結合鎳金屬吸附的製程技術搭配具有加厚之汲/源極與薄通道低溫複晶矽薄膜電晶體之研究

Abstract

在本研究中，第一部分是探討在鎳金屬誘發側向結晶的複晶矽薄膜中，矽化鎳會被針狀結晶間的晶界捕獲，造成金屬污染的問題。鎳金屬殘留在複晶矽主動層裡，造成薄膜電晶體特性及漏電流異常。因此，為了降低大量的矽化鎳殘留在複晶矽中，我們製作了結合鎳金屬吸附的製程技術搭配具有加厚之汲/源極與薄通道之低溫複晶矽薄膜電晶體，成功的將鎳金屬吸附出來，進而得到較高的載子遷移率和較低的次臨界擺幅與臨界電壓，也因具有加厚之汲/源極，使得汲極與通道接面處的電場下降，可得到較高的導通電流與抑制漏電流的能力。 第二部分是探討元件通道與鎳金屬誘發側向結晶在不同方向下，對下部閘極薄膜電晶體的元件特性影響。我們發現下部閘極薄膜電晶體的製作過程中，當鎳金屬誘發側向結晶時，會遇到下部閘極的阻礙，造成在通道與汲極的邊界產生很多的晶界與矽化鎳累積，晶界所產生的能障阻礙了載子的傳輸，使得載子遷移率下降，大量的矽化鎳累積使得汲極漏電流增加。

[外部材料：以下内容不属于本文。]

## Interactions and regulation (reference wiring, genes placed by orthology)
* Key: -> activation, -| inhibition, => induced expression, =| repressed expression, --- binding, -+- dissociation, ..> indirect effect, -/- lost interaction, ... state change.
* HPSE/HPSE2 ... SDC1
* SDC1 -> MAPK1/MAPK3 (phosphorylation, indirect effect)
* MAPK1/MAPK3 => PLAU; PLAUR (indirect effect)
* ERBB2 -> GRB2
* ERBB2 --- CD44
* CD44 -> VAV2/VAV3/VAV1
* CD44 --- Hyaluronic acid
* VAV2/VAV3/VAV1 -> RAC1/132217017 [RAC1]
* GRB2 -> HRAS group (HRAS, KRAS, NRAS, RRAS, RRAS2, MRAS) (indirect effect)
* HRAS group -> BRAF/RAF1/ARAF
* BRAF/RAF1/ARAF -> MAP2K1/MAP2K2 (phosphorylation)
* MAP2K1/MAP2K2 -> MAPK1/MAPK3 (phosphorylation)
* SRC -> HCLS1/CTTN (phosphorylation)
* COL1A1/COL1A2 -> ITGA2/ITGB1
* VTN -> ITGAV/ITGB3
* VTN --- Heparan sulfate
* Heparan sulfate --- ITGA2/ITGB1
* SDC1 -> ITGAV/ITGB3
* CD44 --- CDC42/132231587 [CDC42]; IQGAP1
* IQGAP1 -> MAPK1/MAPK3
* MAPK1/MAPK3 phosphorylates ELK1 and ESR1
* ESR1 => CCND1
* ELK1 => CCND1
* CDC42/132231587 [CDC42] -> PAK1
* PAK1 --- FLNA; TIAM1
* TIAM1 -> RAC1/132217017 [RAC1]
* RAC1/132217017 [RAC1] ..> PAK1
* the complex of CDC42/132231587 [CDC42] + IQGAP1 --- ACTG1/ACTB
* FN1 --- Heparan sulfate
* FN1 -> ITGAV/ITGB5
* Binding domain for HGF in heparin/heparan sulfate --- HGF
* HGF -> MET
* MET -> GAB1; GRB2
* BRAF/RAF1/ARAF -> MAPK1/MAPK3 (phosphorylation, indirect effect)
* GAB1 -> PIK3CB group (PIK3CB, PIK3CA, PIK3CD, PIK3R3, PIK3R1, PIK3R2)
* PIK3CB group -> AKT2 group (AKT2, AKT3, AKT1, 132234607 [AKT]) (phosphorylation, indirect effect)
* CD44 -> TIAM1; ARHGEF1; ARHGEF12
* ARHGEF12 -> RHOA/132216059 [RHOA]/132240692 [RHOA]
* RHOA/132216059 [RHOA]/132240692 [RHOA] -> PLCE1
* PLCE1 ..> ITPR1/ITPR2/ITPR3
* ITPR1/ITPR2/ITPR3 -> CAMK2B group (CAMK2B, CAMK2G, CAMK2D, CAMK2A) (indirect effect)
* CAMK2B group phosphorylates FLNA
* ARHGEF1 --- RHOA/132216059 [RHOA]/132240692 [RHOA]
* RHOA/132216059 [RHOA]/132240692 [RHOA] --- ROCK1/ROCK2
* ROCK1/ROCK2 ..> ANK1/ANK2/ANK3
* ROCK1/ROCK2 -> GAB1; SLC9A1; PPP1CB group (PPP1CB, PPP1CC, PPP1CA, PPP1R12A, PPP1R12B, PPP1R12C, 132212742 [PPP1C]) (phosphorylation)
* ANK1/ANK2/ANK3 --- TIAM1
* FN1 -> ITGA5/ITGB1
* SDC1 -> WNT1
* WNT1 -> FZD2 group (FZD2, FZD3, FZD4, FZD8, FZD5, FZD6, FZD7, FZD1, FZD10, FZD9)
* FZD2 group -> CTNNB1 (indirect effect)
* EZR -> ACTG1/ACTB
* CD44 --- ANK1/ANK2/ANK3
* ANK1/ANK2/ANK3 -> ITPR1/ITPR2/ITPR3
* CD44 --- NANOG; TWIST2/TWIST1
* NANOG --- DROSHA; STAT3
* RDX -> ACTG1/ACTB
* MSN -> ACTG1/ACTB
* FN1 --- Binding domain for FGF2 in heparin/heparan sulfate
* FN1 -> SDC4
* Binding domain for FGF2 in heparin/heparan sulfate --- FGF2
* FGF2 -> FGFR1
* FGFR1 -> FRS2; PLCG1/PLCG2
* PLCG1/PLCG2 -> PRKCA/PRKCB/PRKCG (indirect effect)
* FRS2 -> the complex of GRB2 + PTPN11 (indirect effect)
* the complex of GRB2 + PTPN11 -> SOS1/SOS2
* SOS1/SOS2 -> HRAS group
* HRAS group -> MAPK1/MAPK3 (phosphorylation, indirect effect)
* ITGA5/ITGB1 -> SRC
* SRC -> PTK2
* SDC4 -> PRKCA; PXN; PTK2
* the complex of EGFR + CAV1 group (CAV1, CAV2, CAV3, 132224935 [CAV2]) ..> CD63
* Binding domain for FGF2 in heparin/heparan sulfate --- HBEGF
* FGFR1 -> MAPK1/MAPK3 (phosphorylation, indirect effect)
* HBEGF -> EGFR
* EGFR -> MAPK1/MAPK3 (phosphorylation, indirect effect)
* GPC1 -> HBEGF; FGF2
* DCN --- IGF1; EGFR; the complex of TLR2 + TLR4; ERBB2/ERBB3/ERBB4; MET
* DCN -| TGFB1
* IGF1 --- IGF1R
* IGF1R -> PIK3CB group (phosphorylation)
* PIK3CB group -> PDPK1 (indirect effect)
* AKT2 group -> MTOR (indirect effect)
* MTOR -> RPS6KB2/132228678 [RPS6KB]/132228679 [RPS6KB] (phosphorylation)
* RPS6KB2/132228678 [RPS6KB]/132228679 [RPS6KB] -> the complex of EIF4B + RPS6
* PDPK1 -> RPS6KB2/132228678 [RPS6KB]/132228679 [RPS6KB] (indirect effect)
* EGFR -> CASP3; MAPK1/MAPK3 (indirect effect)
* MAPK1/MAPK3 => CDKN1A (indirect effect)
* ERBB2/ERBB3/ERBB4 -| CTNNB1; MYC; HIF1A (indirect effect)
* MYC => TFAP4
* TFAP4 -| CDKN1A
* CTNNB1 => VEGFA
* HIF1A => VEGFA
* the complex of TLR2 + TLR4 => PDCD4; TNF; IL12B (indirect effect)
* MET --- CBL
* CBL -| MYC; CTNNB1; HIF1A (indirect effect)
* CBL => TIMP3; THBS1 (indirect effect)
* THBS1 -| MMP2
* MMP2 -| VEGFA
* VEGFA -| KDR
* TIMP3 -| MMP2
* Heparan sulfate --- WNT1 group (WNT1, WNT2B, WNT2, WNT4, WNT5A, WNT5B, WNT6, WNT7B, WNT7A, WNT9B, WNT9A, WNT10B, WNT10A, WNT11, WNT16)
* WNT1 group -> FZD2 group
* GPC3 -> IGF2; WNT1 group
* IGF2 -> IGF1R
* IGF1R -> MAPK1/MAPK3 (phosphorylation, indirect effect)
* SHH/IHH --- Heparan sulfate
* SHH/IHH -> GPC3
* SHH/IHH -+- PTCH1
* PTCH1 --- SMO
* LUM -> FASLG
* LUM -| MDM2; TGFB2
* FASLG -> FAS
* TGFB2 -> SMAD2 (phosphorylation, indirect effect)
* MDM2 -| TP53
* HSPG2 -> ITGA2/ITGB1; VEGFA
* HSPG2 ... HSPG2
* ITGA2/ITGB1 -> PTPN6; PRKACB/PRKACA
* PTPN6 -| KDR (dephosphorylation)
* PRKACB/PRKACA -> PTK2 (phosphorylation)
* PTK2 -> MAPK11 group (MAPK11, MAPK12, MAPK13, MAPK14)
* MAPK11 group -> HSPB2 (phosphorylation)
* VEGFA -> KDR
* Heparan sulfate --- VEGFA

## Genes
* WNT2B (132221035): wingless-type MMTV integration site family, member 2 [K00182]
* WNT2 (132242671): wingless-type MMTV integration site family, member 2 [K00182]
* WNT4 (132231559): wingless-type MMTV integration site family, member 4 [K00408]
* WNT5A (132215278): wingless-type MMTV integration site family, member 5 [K00444]
* WNT5B (132228090): wingless-type MMTV integration site family, member 5 [K00444]
* WNT6 (132238244): wingless-type MMTV integration site family, member 6 [K00445]
* WNT7B (132226883): wingless-type MMTV integration site family, member 7 [K00572]
* WNT7A (132230604): wingless-type MMTV integration site family, member 7 [K00572]
* PIK3CB (132215517): phosphatidylinositol 4,5-bisphosphate 3-kinase catalytic subunit beta isoform isoform X1 [K00922; EC 2.7.1.153]
* PIK3CA (132230128): phosphatidylinositol 4,5-bisphosphate 3-kinase catalytic subunit alpha isoform isoform X1 [K00922; EC 2.7.1.153]
* PIK3CD (132231710): phosphatidylinositol 4,5-bisphosphate 3-kinase catalytic subunit delta isoform isoform X1 [K00922; EC 2.7.1.153]
* WNT9B (132218531): wingless-type MMTV integration site family, member 9 [K01064]
* WNT9A (132234644): wingless-type MMTV integration site family, member 9 [K01064]
* PLCG1 (132239948): 1-phosphatidylinositol 4,5-bisphosphate phosphodiesterase gamma-1 isoform X1 [K01116; EC 3.1.4.11]
* PLAU (132214810): urokinase-type plasminogen activator isoform X1 [K01348; EC 3.4.21.73]
* WNT10B (132227532): wingless-type MMTV integration site family, member 10 [K01357]
* WNT10A (132238245): wingless-type MMTV integration site family, member 10 [K01357]
* WNT11 (132240776): wingless-type MMTV integration site family, member 11 [K01384]
* MMP2 (132217576): matrix metalloproteinase-2 (gelatinase A) [K01398; EC 3.4.24.24]
* WNT16 (132242692): wingless-type MMTV integration site family, member 16 [K01558]
* CTNNB1 (132215742): catenin beta-1 isoform X1 [K02105]
* CASP3 (132228749): caspase-3 isoform X1 [K02187; EC 3.4.22.56]
* FZD2 (132218737): frizzled 2 [K02235]
* FZD3 (132235344): frizzled 3 [K02329]
* FZD4 (132240698): frizzled 4 [K02354]
* FZD8 (132211498): frizzled 5/8 [K02375]
* FZD5 (132238168): frizzled 5/8 [K02375]
* FZD6 (132219637): frizzled 6 [K02376]
* FZD7 (132238132): frizzled 1/7 [K02432]
* FZD1 (132242922): frizzled 1/7 [K02432]
* PIK3R3 (132231240): phosphatidylinositol 3-kinase regulatory subunit gamma isoform X1 [K02649]
* PIK3R1 (132233575): phosphatidylinositol 3-kinase regulatory subunit alpha isoform X1 [K02649]
* PIK3R2 (132234815): phosphatidylinositol 3-kinase regulatory subunit beta [K02649]
* PRKCA (132218608): protein kinase C alpha type isoform X1 [K02677; EC 2.7.11.13]
* HRAS (132241831): GTPase HRas isoform X1 [K02833]
* FZD10 (132221664): frizzled 9/10 [K02842]
* FZD9 (132233197): frizzled 9/10 [K02842]
* RPS6 (132211884): small subunit ribosomal protein S6e [K02991]
* SOS1 (132213451): son of sevenless homolog 1 isoform X1 [K03099]
* SOS2 (132234986): son of sevenless homolog 2 isoform X1 [K03099]
* TNF (132236583): tumor necrosis factor [K03156]
* WNT1 (132226098): wingless-type MMTV integration site family, member 1 [K03209]
* EIF4B (132227633): (RefSeq) eukaryotic translation initiation factor 4B isoform X1 [K03258]
* DROSHA (132233664): (RefSeq) ribonuclease 3 isoform X1 [K03685; EC 3.1.26.3]
* PLAUR (132216781): plasminogen activator, urokinase receptor [K03985]
* PRKACB (132230901): cAMP-dependent protein kinase catalytic subunit beta isoform X1 [K04345; EC 2.7.11.11]
* PRKACA (132234959): cAMP-dependent protein kinase catalytic subunit alpha [K04345; EC 2.7.11.11]
* EGFR (132211195): epidermal growth factor receptor isoform X1 [K04361; EC 2.7.10.1]
* FGFR1 (132228629): fibroblast growth factor receptor 1 isoform X1 [K04362; EC 2.7.10.1]
* GRB2 (132219091): growth factor receptor-bound protein 2 isoform X1 [K04364]
* BRAF (132242840): serine/threonine-protein kinase B-raf isoform X1 [K04365; EC 2.7.11.1]
* RAF1 (132215436): RAF proto-oncogene serine/threonine-protein kinase isoform X1 [K04366; EC 2.7.11.1]
* MAP2K1 (132235370): dual specificity mitogen-activated protein kinase kinase 1 [K04368; EC 2.7.12.2]
* MAP2K2 (132235183): dual specificity mitogen-activated protein kinase kinase 2 isoform X1 [K04369; EC 2.7.12.2]
* MAPK1 (132222289): mitogen-activated protein kinase 1 [K04371; EC 2.7.11.24]
* MAPK3 (132232782): mitogen-activated protein kinase 3 [K04371; EC 2.7.11.24]
* ELK1 (132224555): ETS domain-containing protein Elk-1 isoform X1 [K04375]
* MYC (132219747): myc proto-oncogene protein [K04377]
* FASLG (132220415): tumor necrosis factor ligand superfamily member 6 [K04389]
* FAS (132214976): tumor necrosis factor receptor superfamily member 6 isoform X1 [K04390]
* 132217017: Ras-related C3 botulinum toxin substrate 1 [K04392]
* RAC1 (132236015): ras-related C3 botulinum toxin substrate 1 isoform X1 [K04392]
* CDC42 (132231564): cell division control protein 42 homolog isoform X1 [K04393]
* 132231587: cell division control protein 42 [K04393]
* PAK1 (132240766): serine/threonine-protein kinase PAK 1 [K04409; EC 2.7.11.1]
* FLNA (132224055): filamin-A isoform X1 [K04437]
* MAPK11 (132226843): mitogen-activated protein kinase 11 isoform X1 [K04441; EC 2.7.11.24]
* MAPK12 (132226858): mitogen-activated protein kinase 12 isoform X1 [K04441; EC 2.7.11.24]
* MAPK13 (132237408): mitogen-activated protein kinase 13 [K04441; EC 2.7.11.24]
* MAPK14 (132237411): mitogen-activated protein kinase 14 isoform X1 [K04441; EC 2.7.11.24]
* TP53 (132218058): cellular tumor antigen p53 isoform X1 [K04451]
* AKT2 (132216889): RAC-beta serine/threonine-protein kinase [K04456; EC 2.7.11.1]
* AKT3 (132222407): RAC-gamma serine/threonine-protein kinase isoform X1 [K04456; EC 2.7.11.1]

In this research, the first part is studying on metal induced lateral crystallization of amorphous silicon with Ni contamination issue. Ni trapped by grain boundary results in degradation of the device performance and increases of leakage current. In order to resolve the issue, we found out a method to fabricate of MILC Bottom Gate TFT with Ni-Gettering and raised Source/Drain structure. The Ni contamination was diminished after Ni-Gettering leads to get the higher carrier mobility and lower sub-threshold swing. By raised the Source/Drain structure, the electric field was suppressed. The leakage current can be reduced by decreasing the lateral electric field. The second part is studying the effect of MILC growth orientation on electrical properties of bottom gate MILC TFT. We observed lateral crystallization will meet the barrier by the bottom gate, Ni will trap at drain side leads to reduce the carrier mobility and increase the leakage current.